At that time we knew that we'd be using mostly 7200 RPM disks in the 7000 series. Our primary goal with flash was to greatly improve the performance of synchronous writes and we addressed this with the flash log device that we call Logzilla. With the L2ARC we solved the other side of the performance equation by improving read IOPS by leaps and bounds over what hard drives of any rotational speed could provide. By August of 2007, Brendan had put together the initial implementation of the L2ARC, and, combined with some early SSD samples — Readzillas — our initial enthusiasm was borne out. Yes, it's a caching tier so some workloads will do better than others, but customers have been very pleased with their results.

These two distinct uses of flash comprise the Hybrid Storage Pool. In April 2008 we gave our first public talk about the HSP at the IDF in Shanghai, and a year and a bit after Brendan's proof of concept we shipped the 7410 with Logzilla and Readzilla. It's important to note that this system achieves remarkable price/performance through its marriage of commodity disks with flash. Brendan has done a terrific job of demonstrating the performance enabled by the HSP on that system.

While we were finishing the product, the WSJ reported that EMC was starting to use flash drives into their products. I was somewhat deflated initially until it became clear that EMC's solution didn't integrate flash into the storage hierarchy nearly as seamlessly or elegantly as we had with the HSP; instead they had merely replaced their fastest, most expensive drives with faster and even more expensive SSDs. I'll disagree with the Storage Anarchist's conclusion: EMC did not start the flash revolution nor are they leading the way (though I don't doubt they are, as Barry writes, "Taking Our Passion, And Making It Happen"). EMC though has done a great service to the industry by extolling the virtues of SSDs and, presumably, to EMC customers by providing a faster tier for HSM.

In the same article, Barry alludes to some of the problems with EMC's approach using SSDs from STEC:

STEC rates their ZeusIOPS drives at something north of 50,000 read IOPS each, but as I have explained before, this is a misleading number because it’s for 512-byte blocks, read-only, without the overhead of RAID protection. A more realistic expectation is that the drives will deliver somewhere around 5-6000 4K IOPS (4K is a more typical I/O block size).

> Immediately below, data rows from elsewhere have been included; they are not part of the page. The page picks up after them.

Halopseudomonas sabulinigri JCM 14963
=====================================

Carbohydrate-active enzymes of this genome, by CAZy family (locus or protein name [GenBank protein]).
Taxonomy ID: 472181
Lineage: cellular organisms; Bacteria; Pseudomonadati; Pseudomonadota; Gammaproteobacteria; Pseudomonadales; Pseudomonadaceae; Halopseudomonas
Glycoside Hydrolases (GH) in 23 proteins; GlycosylTransferases (GT) in 26 proteins; Carbohydrate Esterases (CE) in 3 proteins; Carbohydrate-Binding Modules (CBM) in 8 proteins

GH3
  SAMN05216271_1043 [SDS05106.1]
GH13
  SAMN05216271_1876 [SDS41713.1]
  SAMN05216271_1128 [SDS08926.1]
  SAMN05216271_1129 [SDS08950.1]
  SAMN05216271_1121 [SDS08595.1]
GH19
  SAMN05216271_2234 [SDS58046.1]
GH23
  SAMN05216271_1056 [SDS05729.1]
  SAMN05216271_3546 [SDT08426.1]
  SAMN05216271_3277 [SDS98563.1]
GH23+CBM50+CBM50+CBM50
  SAMN05216271_1080 [SDS06842.1]
GH73
  SAMN05216271_0006 [SDR68247.1]
GH77
  SAMN05216271_1120 [SDS08574.1]
GH103
  SAMN05216271_1440 [SDS22589.1]
  SAMN05216271_1434 [SDS22357.1]
GH114
  SAMN05216271_0194 [SDR72938.1]
GH166+CE21
  SAMN05216271_3199 [SDS95660.1]
GH186
  SAMN05216271_3356 [SDT01451.1]
  SAMN05216271_1662 [SDS32159.1]
GHnc
  SAMN05216271_0999 [SDS03111.1]
  SAMN05216271_1439 [SDS22553.1]
GT2
  SAMN05216271_3354 [SDT01373.1]
  SAMN05216271_1171 [SDS10726.1]
  SAMN05216271_2189 [SDS56005.1]
  SAMN05216271_1584 [SDS28655.1]
  SAMN05216271_1583 [SDS28614.1]
GT2+GT2+GT2
  SAMN05216271_1337 [SDS18043.1]
GT4
  SAMN05216271_1580 [SDS28498.1]
  SAMN05216271_3204 [SDS95843.1]
  SAMN05216271_1543 [SDS26893.1]
  SAMN05216271_1696 [SDS33775.1]
GT5
  SAMN05216271_1118 [SDS08475.1]
GT8
  SAMN05216271_0114 [SDR70747.1]
GT9
  SAMN05216271_1545 [SDS26959.1]
  SAMN05216271_1544 [SDS26916.1]
GT14
  SAMN05216271_0306 [SDR76080.1]
GT19
  SAMN05216271_3443 [SDT04593.1]
GT20
  SAMN05216271_1103 [SDS07894.1]
GT26
  SAMN05216271_0112 (fragment) [SDR70712.1]
GT28
  SAMN05216271_1625 [SDS30483.1]
GT30
  SAMN05216271_1522 [SDS26036.1]
GT51
  SAMN05216271_1992 [SDS46999.1]
  SAMN05216271_2612 [SDS74003.1]
  SAMN05216271_3113 [SDS92603.1]
GT119
  SAMN05216271_1441 [SDS22630.1]
  SAMN05216271_1626 [SDS30523.1]
GTnc
  SAMN05216271_1532 [SDS26466.1]
CE4
  SAMN05216271_2539 [SDS71156.1]
CE11
  SAMN05216271_1619 [SDS30218.1]
CBM48+GH13
  SAMN05216271_1127 [SDS08879.1]
  SAMN05216271_1119 [SDS08520.1]
  SAMN05216271_1123 [SDS08698.1]
CBM50
  SAMN05216271_1280 [SDS15430.1]
  SAMN05216271_1495 [SDS24819.1]
  SAMN05216271_2395 [SDS65164.1]
  SAMN05216271_2845 [SDS82796.1]
Glycolysis / Gluconeogenesis in synthetic bacterium JCVI-Syn3A
Subsystem of mmsyn_V5_bmb_sw_exnh3_17 (SystemsBioinformatics/ecmtool), a genome-scale metabolic model of synthetic bacterium JCVI-Syn3A. It holds 10 reactions and 10 genes.
The model file names no subsystems; reactions are grouped by the subsystem or pathway that their identifiers have in BiGG, VMH, KEGG or MetaCyc.

1. Glucose-6-phosphate isomerase, EC 5.3.1.9
   D-Glucose 6-phosphate -> D-Fructose 6-phosphate  (cytosol)
   Genes: MMSYN1_0445

2. Phosphofructokinase, EC 2.7.1.11
   ATP + D-Fructose 6-phosphate -> ADP + D-Fructose 1,6-bisphosphate + H+  (cytosol)
   Genes: MMSYN1_0220

3. Fructose-bisphosphate aldolase, EC 4.1.2.13
   D-Fructose 1,6-bisphosphate -> Dihydroxyacetone phosphate + Glyceraldehyde 3-phosphate  (cytosol)
   Genes: MMSYN1_0131

4. Triose-phosphate isomerase, EC 5.3.1.1
   Dihydroxyacetone phosphate -> Glyceraldehyde 3-phosphate  (cytosol)
   Genes: MMSYN1_0727

5. Glyceraldehyde-3-phosphate dehydrogenase, EC 1.2.1.12, 1.2.1.59
   Glyceraldehyde 3-phosphate + NAD+ + Phosphate -> 3-Phospho-D-glyceroyl phosphate + H+ + NADH  (cytosol)
   Genes: MMSYN1_0607

6. Phosphoglycerate kinase, EC 2.7.2.3
   3-Phospho-D-glyceroyl phosphate + ADP -> 3-Phospho-D-glycerate + ATP  (cytosol)
   Genes: MMSYN1_0606

7. Phosphoglycerate mutase, EC 5.4.2.1, 5.4.2.11, 5.4.2.12
   3-Phospho-D-glycerate -> D-Glycerate 2-phosphate  (cytosol)
   Genes: MMSYN1_0729

8. Enolase, EC 4.2.1.11
   D-Glycerate 2-phosphate -> H2O + Phosphoenolpyruvate  (cytosol)
   Genes: MMSYN1_0213

9. Pyruvate kinase, EC 2.7.1.40
   ADP + H+ + Phosphoenolpyruvate -> ATP + Pyruvate  (cytosol)
   Genes: MMSYN1_0221

10. L-lactate dehydrogenase, EC 1.1.1.27
   H+ + NADH + Pyruvate -> L-Lactate + NAD+  (cytosol)
   Genes: MMSYN1_0475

The Hybrid Storage Pool avoids the bottlenecks associated with a tier 0 approach, drives much higher IOPS, scales, and makes highly efficient economical use of the resources from flash to DRAM and disk. Further, I think we'll be able to debunk this notion that the enterprise needs its own class of flash devices by architecting commodity flash to build an enterprise solution. There are a lot of horses in this race; Barry has clearly already picked his, but the rest of you may want survey the field.